I am not arguing that in a strict sense, U.S. military planners intentionally targeted civilians. This was not a strategic bombing campaign.23 But, I believe it has been a case of second-degree intentionality24. A 1,000 pound JDAM bomb dropped upon a residence or upon a tank parked in a residential area, will necessarily kill people in proximity. And all the more so, since most of the U.S. bombing attacks were carried out at night when people were in their homes. Moreover, most Afghan homes whether in urban neighborhoods, mountain or plains villages, are made out of mud-bricks.

Abdul Malik mourns the loss of his family

Abdul Malik mourns the loss of his family in Kakarak, July 2002. [Source: AFP photo at]
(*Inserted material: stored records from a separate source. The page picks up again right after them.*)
One subsystem of EMBL GEMs bacterium MS4, a genome-scale metabolic model of bacterium MS4: 3 reactions and 1 gene.
The model file names no subsystems; reactions are grouped by the subsystem or pathway that their identifiers have in BiGG, VMH, KEGG or MetaCyc.

- Allantoin [extracellular space] + H+ [extracellular space] <-> Allantoin [cytosol] + H+ [cytosol]. Allantoin transport in via proton symport, no gene assigned.
- ATP + Deoxyguanosine -> ADP + DGMP + H+ in the cytosol. Deoxyguanosine kinase (EC 2.7.1.113, 2.7.1.145, 2.7.1.74), no gene assigned.
- ATP + IDP -> ADP + ITP in the cytosol. Nucleoside diphosphate kinase  ATPIDP (EC 2.7.4.6), encoded by WP_038323420.1.

Subsystem: Purine metabolism
Organism: Tripterygium wilfordii
Source: MapMan bin assignment (PLAZA 5.0)

Genes assigned to this bin (2):
- TWI12G0583
- TWI18G0151

MapMan bin: Protein modification > acetylation > N-terminal acetylase (NAA60)
Identifier: 18.2.7
Parent terms: is a Protein modification > acetylation
A KEGG organism pathway
Organism: Phytobacter sp. MRY16-398 (Prokaryotes > Bacteria > Enterobacteria > Phytobacter)

[Reactions]
* sn-Glycerol 3-phosphate => 1-Acyl-sn-glycerol 3-phosphate. sn-Glycerol 3-phosphate + Acyl-CoA <=> 1-Acyl-sn-glycerol 3-phosphate + CoA (R00851, EC 2.3.1.15). Catalysed by glycerol-3-phosphate O-acyltransferase: plsB (MRY16398_53150).
* 1-Acyl-sn-glycerol 3-phosphate => Phosphatidate. Phosphatidate + CoA <=> 1-Acyl-sn-glycerol 3-phosphate + Acyl-CoA (R02241, EC 2.3.1.51). Catalysed by 1-acyl-sn-glycerol-3-phosphate acyltransferase: MRY16398_07520.
* Glycerol => sn-Glycerol 3-phosphate. ATP + Glycerol <=> ADP + sn-Glycerol 3-phosphate (R00847, EC 2.7.1.30). Catalysed by glycerol kinase: glpK (MRY16398_55280), MRY16398_41680.
* Acyl phosphate + sn-Glycerol 3-phosphate => 1-Acyl-sn-glycerol 3-phosphate. Acyl phosphate + sn-Glycerol 3-phosphate <=> 1-Acyl-sn-glycerol 3-phosphate + Orthophosphate (R12241, EC 2.3.1.275). Catalysed by acyl phosphate:glycerol-3-phosphate acyltransferase: plsY (MRY16398_07200).
* 1,2-Diacyl-sn-glycerol => Phosphatidate. ATP + 1,2-Diacyl-sn-glycerol <=> ADP + Phosphatidate (R02240, EC 2.7.1.107). Catalysed by diacylglycerol kinase (ATP): MRY16398_53140.
* Glycerol <=> Glycerone. Glycerol + NAD+ <=> Glycerone + NADH + H+ (R01034, EC 1.1.1.6). Catalysed by glycerol dehydrogenase: MRY16398_51700, gldA (MRY16398_55010).
* Glycerone => Glycerone phosphate. Phosphoenolpyruvate + Glycerone <=> Pyruvate + Glycerone phosphate (R01012, EC 2.7.1.121). Catalysed by phosphoenolpyruvate---glycerone phosphotransferase subunit DhaK: MRY16398_32720, MRY16398_51690; phosphoenolpyruvate---glycerone phosphotransferase subunit DhaL: MRY16398_32730, MRY16398_51680; phosphoenolpyruvate---glycerone phosphotransferase subunit DhaM: MRY16398_32740, MRY16398_51670.
* D-Glyceraldehyde <=> D-Glycerate. D-Glyceraldehyde + NAD+ + H2O <=> D-Glycerate + NADH + H+ (R01752, EC 1.2.1.3). Catalysed by aldehyde dehydrogenase (NAD+): MRY16398_27620.
* D-Glycerate => 2-Phospho-D-glycerate. D-Glycerate + ATP <=> 2-Phospho-D-glycerate + ADP (R08572, EC 2.7.1.165). Catalysed by glycerate 2-kinase: MRY16398_06360, MRY16398_10240; glycerate 2-kinase: MRY16398_p12280.
* Glycerol <=> D-Glyceraldehyde. Glycerol + NADP+ <=> D-Glyceraldehyde + NADPH + H+ (R01041, EC 1.1.1.2). Catalysed by alcohol dehydrogenase (NADP+): MRY16398_23400.
* Glycerol => 3-Hydroxypropanal. Glycerol <=> 3-Hydroxypropanal + H2O (R01047, EC 4.2.1.30). Catalysed by glycerol dehydratase large subunit: MRY16398_51760; glycerol dehydratase medium subunit: MRY16398_51770; glycerol dehydratase small subunit: MRY16398_51780.
* 3-Hydroxypropanal => Propane-1,3-diol. Propane-1,3-diol + NAD+ <=> 3-Hydroxypropanal + NADH + H+ (R03119, EC 1.1.1.202). Catalysed by 1,3-propanediol dehydrogenase: dhaT (MRY16398_51740).
* Acyl-[acyl-carrier protein] => Acyl phosphate. Acyl-[acyl-carrier protein] + Orthophosphate <=> Acyl phosphate + Acyl-carrier protein (R12240, EC 2.3.1.274). Catalysed by phosphate acyltransferase: plsX (MRY16398_21290).

Name of this pathway: Glycerolipid metabolism - Phytobacter sp. MRY16-398
KEGG pathway mety00561
Class: Metabolism > Lipid metabolism
- FOS (126004042): protein c-Fos [K04379]
- RAC1 (126030488): ras-related C3 botulinum toxin substrate 1 isoform X1 [K04392]
- CASP8 (126009008): caspase-8 [K04398; EC 3.4.22.61]
- CASP9 (126006575): caspase-9 [K04399; EC 3.4.22.62]
- TAB1 (126006234): TGF-beta-activated kinase 1 and MAP3K7-binding protein 1 [K04403]
- TAB2 (126031061): TGF-beta-activated kinase 1 and MAP3K7-binding protein 2 isoform X1 [K04404]
- PAK1 (126013242): serine/threonine-protein kinase PAK 1 [K04409; EC 2.7.11.1]
- 126017532: serine/threonine-protein kinase PAK 1-like [K04409; EC 2.7.11.1]
- PAK2 (126012201): serine/threonine-protein kinase PAK 2 [K04410; EC 2.7.11.1]
- 126022427: serine/threonine-protein kinase PAK 2 [K04410; EC 2.7.11.1]
- MAP3K7 (126006708): mitogen-activated protein kinase kinase kinase 7 isoform X1 [K04427; EC 2.7.11.25]
- MAP2K7 (126031156): dual specificity mitogen-activated protein kinase kinase 7 isoform X1 [K04431; EC 2.7.12.2]
- MAP2K3 (126013729): dual specificity mitogen-activated protein kinase kinase 3 [K04432; EC 2.7.12.2]
- MAP2K6 (126008206): dual specificity mitogen-activated protein kinase kinase 6 [K04433; EC 2.7.12.2]
- CRK (126021156): LOW QUALITY PROTEIN: adapter molecule crk [K04438]
- CRKL (126033713): crk-like protein [K04438]
- MAPK9 (126015663): mitogen-activated protein kinase 9 isoform X1 [K04440; EC 2.7.11.24]
- MAPK10 (126032054): mitogen-activated protein kinase 10 isoform X1 [K04440; EC 2.7.11.24]
- MAPK8 (126033690): mitogen-activated protein kinase 8 isoform X1 [K04440; EC 2.7.11.24]
- MAPK14 (125996324): mitogen-activated protein kinase 14 isoform X1 [K04441; EC 2.7.11.24]
- MAPK13 (125996366): mitogen-activated protein kinase 13 [K04441; EC 2.7.11.24]
- MAPK11 (126006273): mitogen-activated protein kinase 11 [K04441; EC 2.7.11.24]
- MAPK12 (126006370): mitogen-activated protein kinase 12 [K04441; EC 2.7.11.24]
- NFATC1 (126020311): nuclear factor of activated T-cells, cytoplasmic 1 [K04446]
- JUN (126010979): transcription factor Jun [K04448]
- AKT3 (126013417): RAC-gamma serine/threonine-protein kinase isoform X1 [K04456; EC 2.7.11.1]
- AKT2 (126028133): RAC-beta serine/threonine-protein kinase [K04456; EC 2.7.11.1]
- AKT1 (126033346): RAC-alpha serine/threonine-protein kinase [K04456; EC 2.7.11.1]
- CHUK (126033816): inhibitor of nuclear factor kappa-B kinase subunit alpha [K04467; EC 2.7.11.10]
- GNAO1 (126027101): guanine nucleotide-binding protein G(o) subunit alpha isoform X1 [K04534]
- GNB1 (126011605): guanine nucleotide-binding protein G(I)/G(S)/G(T) subunit beta-1 [K04536]
- GNB2 (126031035): guanine nucleotide-binding protein G(I)/G(S)/G(T) subunit beta-2 [K04537]
- GNB4 (126012077): guanine nucleotide-binding protein subunit beta-4 [K04538]
- GNB5 (126002081): guanine nucleotide-binding protein subunit beta-5 [K04539]
- GNG3 (126017910): guanine nucleotide-binding protein G(I)/G(S)/G(O) subunit gamma-3 [K04540]
- GNG4 (126030791): guanine nucleotide-binding protein G(I)/G(S)/G(O) subunit gamma-4 [K04541]
- GNG5 (126005956): guanine nucleotide-binding protein G(I)/G(S)/G(O) subunit gamma-5 [K04542]
- 126026239: guanine nucleotide-binding protein G(I)/G(S)/G(O) subunit gamma-5 [K04542]
- GNG7 (126031195): guanine nucleotide-binding protein G(I)/G(S)/G(O) subunit gamma-7 [K04543]
- GNG8 (126028279): guanine nucleotide-binding protein G(I)/G(S)/G(O) subunit gamma-8 [K04544]
- 125999484: guanine nucleotide-binding protein G(I)/G(S)/G(O) subunit gamma-10 [K04545]
- 126000312: guanine nucleotide-binding protein G(I)/G(S)/G(O) subunit gamma-10-like [K04545]
Methane metabolism - Halogeometricum borinquense
KEGG pathway hbo00680
Organism: Halogeometricum borinquense (Prokaryotes > Archaea > Methanobacteriota > Halogeometricum)
Class: Metabolism > Energy metabolism

F420 biosynthesis, archaea (module M00378, complete in this genome)
Step 1: 5-Amino-6-(1-D-ribitylamino)uracil => 5-Amino-5-(4-hydroxybenzyl)-6-(D-ribitylimino)-5,6-dihydrouracil. 5-Amino-6-(1-D-ribitylamino)uracil + L-Tyrosine + S-Adenosyl-L-methionine <=> 5-Amino-5-(4-hydroxybenzyl)-6-(D-ribitylimino)-5,6-dihydrouracil + Iminoglycine + L-Methionine + 5'-Deoxyadenosine (R12161, EC 2.5.1.147). Catalysed by 5-amino-6-(D-ribitylamino)uracil---L-tyrosine 4-hydroxyphenyl transferase: Hbor_06350.
Step 2: 5-Amino-5-(4-hydroxybenzyl)-6-(D-ribitylimino)-5,6-dihydrouracil => 7,8-Didemethyl-8-hydroxy-5-deazariboflavin. 5-Amino-5-(4-hydroxybenzyl)-6-(D-ribitylimino)-5,6-dihydrouracil + S-Adenosyl-L-methionine <=> 7,8-Didemethyl-8-hydroxy-5-deazariboflavin + Ammonia + L-Methionine + 5'-Deoxyadenosine (R12162, EC 4.3.1.32). Catalysed by 7,8-didemethyl-8-hydroxy-5-deazariboflavin synthase: Hbor_06390.
Step 3: New starting compound: (2S)-2-Phospholactate => (2S)-Lactyl-2-diphospho-5'-guanosine. (2S)-2-Phospholactate + GTP <=> (2S)-Lactyl-2-diphospho-5'-guanosine + Diphosphate (R09397, EC 2.7.7.68). Catalysed by 2-phospho-L-lactate/phosphoenolpyruvate guanylyltransferase: Hbor_06400.
Step 4: (2S)-Lactyl-2-diphospho-5'-guanosine + 7,8-Didemethyl-8-hydroxy-5-deazariboflavin => Coenzyme F420-0. 7,8-Didemethyl-8-hydroxy-5-deazariboflavin + (2S)-Lactyl-2-diphospho-5'-guanosine <=> Coenzyme F420-0 + GMP (R09398, EC 2.7.8.28). Catalysed by LPPG:FO 2-phospho-L-lactate transferase: Hbor_11120.
Step 5: Coenzyme F420-0 => Coenzyme F420-1. Coenzyme F420-0 + GTP + L-Glutamate <=> Coenzyme F420-1 + GDP + Orthophosphate (R09399, EC 6.3.2.31). Catalysed by coenzyme F420-0:L-glutamate ligase / coenzyme F420-1:gamma-L-glutamate ligase: Hbor_05320.
Step 6: Coenzyme F420-1 => Coenzyme F420. Coenzyme F420-1 + GTP + L-Glutamate <=> Coenzyme F420 + GDP + Orthophosphate (R09400, EC 6.3.2.34). Catalysed by coenzyme F420-0:L-glutamate ligase / coenzyme F420-1:gamma-L-glutamate ligase: Hbor_05320.

Formaldehyde assimilation, serine pathway (module M00346, partly present)
Step 1: Glycine => L-Serine. 5,10-Methylenetetrahydrofolate + Glycine + H2O <=> Tetrahydrofolate + L-Serine (R00945, EC 2.1.2.1). Catalysed by glycine hydroxymethyltransferase: Hbor_13750, Hbor_39860.
Step 2: L-Serine => Hydroxypyruvate. Reaction R00588. No gene of this genome is placed on this step.
Step 3: Hydroxypyruvate => D-Glycerate. Reaction R01388. No gene of this genome is placed on this step.
Step 4: D-Glycerate => 2-Phospho-D-glycerate. D-Glycerate + ATP <=> 2-Phospho-D-glycerate + ADP (R08572, EC 2.7.1.165). Catalysed by glycerate 2-kinase: Hbor_16760.
Step 5: 2-Phospho-D-glycerate <=> Phosphoenolpyruvate. 2-Phospho-D-glycerate <=> Phosphoenolpyruvate + H2O (R00658, EC 4.2.1.11). Catalysed by enolase 1/2/3: Hbor_12470.
Step 6: Phosphoenolpyruvate => Oxaloacetate. Orthophosphate + Oxaloacetate <=> H2O + Phosphoenolpyruvate + CO2 (R00345, EC 4.1.1.31). Catalysed by phosphoenolpyruvate carboxylase: Hbor_09540.
Step 7: Oxaloacetate => (S)-Malate. (S)-Malate + NAD+ <=> Oxaloacetate + NADH + H+ (R00342, EC 1.1.1.37). Catalysed by malate dehydrogenase: Hbor_02300.
Step 8: (S)-Malate => L-Malyl-CoA. Reaction R01256. No gene of this genome is placed on this step.
Step 9: L-Malyl-CoA => Glyoxylate. Reaction R00473. No gene of this genome is placed on this step.
Step 10: Glyoxylate => Glycine. Reaction R00588. No gene of this genome is placed on this step.

Serine biosynthesis, glycerate-3P => serine (module M00020, partly present)
Step 1: 3-Phospho-D-glycerate => 3-Phosphonooxypyruvate. 3-Phospho-D-glycerate + NAD+ <=> 3-Phosphonooxypyruvate + NADH + H+ (R01513, EC 1.1.1.95). Catalysed by D-3-phosphoglycerate dehydrogenase / 2-oxoglutarate reductase: Hbor_02900.
Step 2: 3-Phosphonooxypyruvate => O-Phospho-L-serine. Reaction R04173. No gene of this genome is placed on this step.
Step 3: O-Phospho-L-serine => L-Serine. O-Phospho-L-serine + H2O <=> L-Serine + Orthophosphate (R00582, EC 3.1.3.3). Catalysed by phosphoserine phosphatase: Hbor_02910.

Formaldehyde assimilation, xylulose monophosphate pathway (module M00344, partly present)
Step 1: Formaldehyde => Glycerone. Reaction R01440. No gene of this genome is placed on this step.
Step 2: Glycerone => Glycerone phosphate. Reaction R01011. No gene of this genome is placed on this step.
Step 3: Glycerone phosphate <=> D-Fructose 1,6-bisphosphate. D-Fructose 1,6-bisphosphate <=> Glycerone phosphate + D-Glyceraldehyde 3-phosphate (R01068, EC 4.1.2.13). Catalysed by fructose-bisphosphate aldolase, class II: Hbor_17380; fructose-bisphosphate aldolase / 2-amino-3,7-dideoxy-D-threo-hept-6-ulosonate synthase: Hbor_24270.
Step 4: D-Fructose 1,6-bisphosphate => D-Fructose 6-phosphate. D-Fructose 1,6-bisphosphate + H2O <=> D-Fructose 6-phosphate + Orthophosphate (R00762, EC 3.1.3.11). Catalysed by fructose-1,6-bisphosphatase I: Hbor_17930.

Further reactions
- 5-Formyl-5,6,7,8-tetrahydromethanopterin <=> 5,10-Methenyltetrahydromethanopterin. 5,10-Methenyltetrahydromethanopterin + H2O <=> 5-Formyl-5,6,7,8-tetrahydromethanopterin + H+ (R03464, EC 3.5.4.27). Catalysed by methenyltetrahydromethanopterin cyclohydrolase: Hbor_10140.
- 5,10-Methylenetetrahydromethanopterin => 5-Methyl-5,6,7,8-tetrahydromethanopterin. 5,10-Methylenetetrahydromethanopterin + Reduced coenzyme F420 <=> 5-Methyl-5,6,7,8-tetrahydromethanopterin + Coenzyme F420 (R04464, EC 1.5.98.2). Catalysed by 5,10-methylenetetrahydromethanopterin reductase: Hbor_05330.
- Acetate <=> Acetyl-CoA. ATP + Acetate + CoA <=> AMP + Diphosphate + Acetyl-CoA (R00235, EC 6.2.1.1). Catalysed by acetyl-CoA synthetase: Hbor_16380, Hbor_19950, Hbor_23260, Hbor_32150, Hbor_39550, Hbor_39570.
- L-Tyrosine => Tyramine. L-Tyrosine <=> Tyramine + CO2 (R00736, EC 4.1.1.25). Catalysed by tyrosine decarboxylase / aspartate 1-decarboxylase: Hbor_24050.
- (2R)-3-Sulfolactate => 3-Sulfopyruvate. (2R)-3-Sulfolactate + NAD+ <=> 3-Sulfopyruvate + NADH + H+ (R07136, EC 1.1.1.37). Catalysed by malate dehydrogenase: Hbor_02300.
- L-Serine => 5,10-Methylenetetrahydromethanopterin. L-Serine + 5,6,7,8-Tetrahydromethanopterin <=> 5,10-Methylenetetrahydromethanopterin + Glycine + H2O (R09099, EC 2.1.2.1). Catalysed by glycine hydroxymethyltransferase: Hbor_13750, Hbor_39860.
- 2-Phospho-D-glycerate <=> 3-Phospho-D-glycerate (R01518, EC 5.4.2.12). Catalysed by 2,3-bisphosphoglycerate-independent phosphoglycerate mutase: Hbor_08990.
- Phosphoenolpyruvate => Enolpyruvoyl-2-diphospho-5'-guanosine. Phosphoenolpyruvate + GTP <=> Enolpyruvoyl-2-diphospho-5'-guanosine + Diphosphate (R12646, EC 2.7.7.105). Catalysed by 2-phospho-L-lactate/phosphoenolpyruvate guanylyltransferase: Hbor_06400.
- Enolpyruvoyl-2-diphospho-5'-guanosine + 7,8-Didemethyl-8-hydroxy-5-deazariboflavin => Dehydro coenzyme F420-0. Enolpyruvoyl-2-diphospho-5'-guanosine + 7,8-Didemethyl-8-hydroxy-5-deazariboflavin <=> GMP + Dehydro coenzyme F420-0 (R12648, EC 2.7.8.28). Catalysed by LPPG:FO 2-phospho-L-lactate transferase: Hbor_11120.
- Formate => CO2. Formate + NAD+ <=> H+ + CO2 + NADH (R00519, EC 1.17.1.9). Catalysed by formate dehydrogenase major subunit: Hbor_32670.
- Acetyl-CoA => Pyruvate. 2 Reduced ferredoxin + Acetyl-CoA + CO2 + 2 H+ <=> 2 Oxidized ferredoxin + Pyruvate + CoA (R01196, EC 1.2.7.1). Catalysed by pyruvate ferredoxin oxidoreductase alpha subunit: Hbor_19200; pyruvate ferredoxin oxidoreductase beta subunit: Hbor_19210.
- Pyruvate => Phosphoenolpyruvate. ATP + Pyruvate + H2O <=> AMP + Phosphoenolpyruvate + Orthophosphate (R00199, EC 2.7.9.2). Catalysed by pyruvate, water dikinase: Hbor_24040.
- Coenzyme F420 => Reduced coenzyme F420. Coenzyme F420 + Hydrogen <=> Reduced coenzyme F420 (R03025, EC 1.12.98.1). Catalysed by coenzyme F420 hydrogenase subunit beta: Hbor_39930.
- Formaldehyde => Formate. Formaldehyde + NAD+ + H2O <=> Formate + NADH + H+ (R00604, EC 1.2.1.46). Catalysed by glutathione-independent formaldehyde dehydrogenase: Hbor_16320.

Modules complete in this genome
- F420 biosynthesis, archaea (M00378)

Vijay Prashad argues the same point,

"To say that the civilian deaths from aerial bombardment are unintentional is sophistry, because if there is a probability that the bombs will hit civilian targets, then ipso facto the civilian deaths are not unintentional. This is tantamount to saying that a drunk driver who did not intend to kill someone in an "accident" should be set free for lacking of such intention...aerial bombardment always already intends to kill civilians, despite the best intentions of military planners."25

The U.S. air war upon Afghanistan is best described as being of low bombing-intensity though with elevated civilian casualty intensity, precisely the opposite of the air war carried out in Iraq a decade ago. The American bombing was carried out from altitudes beyond the reach of Taliban anti-aircraft fire and relied heavily upon sophisticated targeting technology, but this technology could not prevent the inevitable killing of thousands of innocent Afghan civilians. The effects of technology as anyone familiar with the process of economic development knows, are heavily determined by context. To talk about precision guided munitions outside of context is rather meaningless.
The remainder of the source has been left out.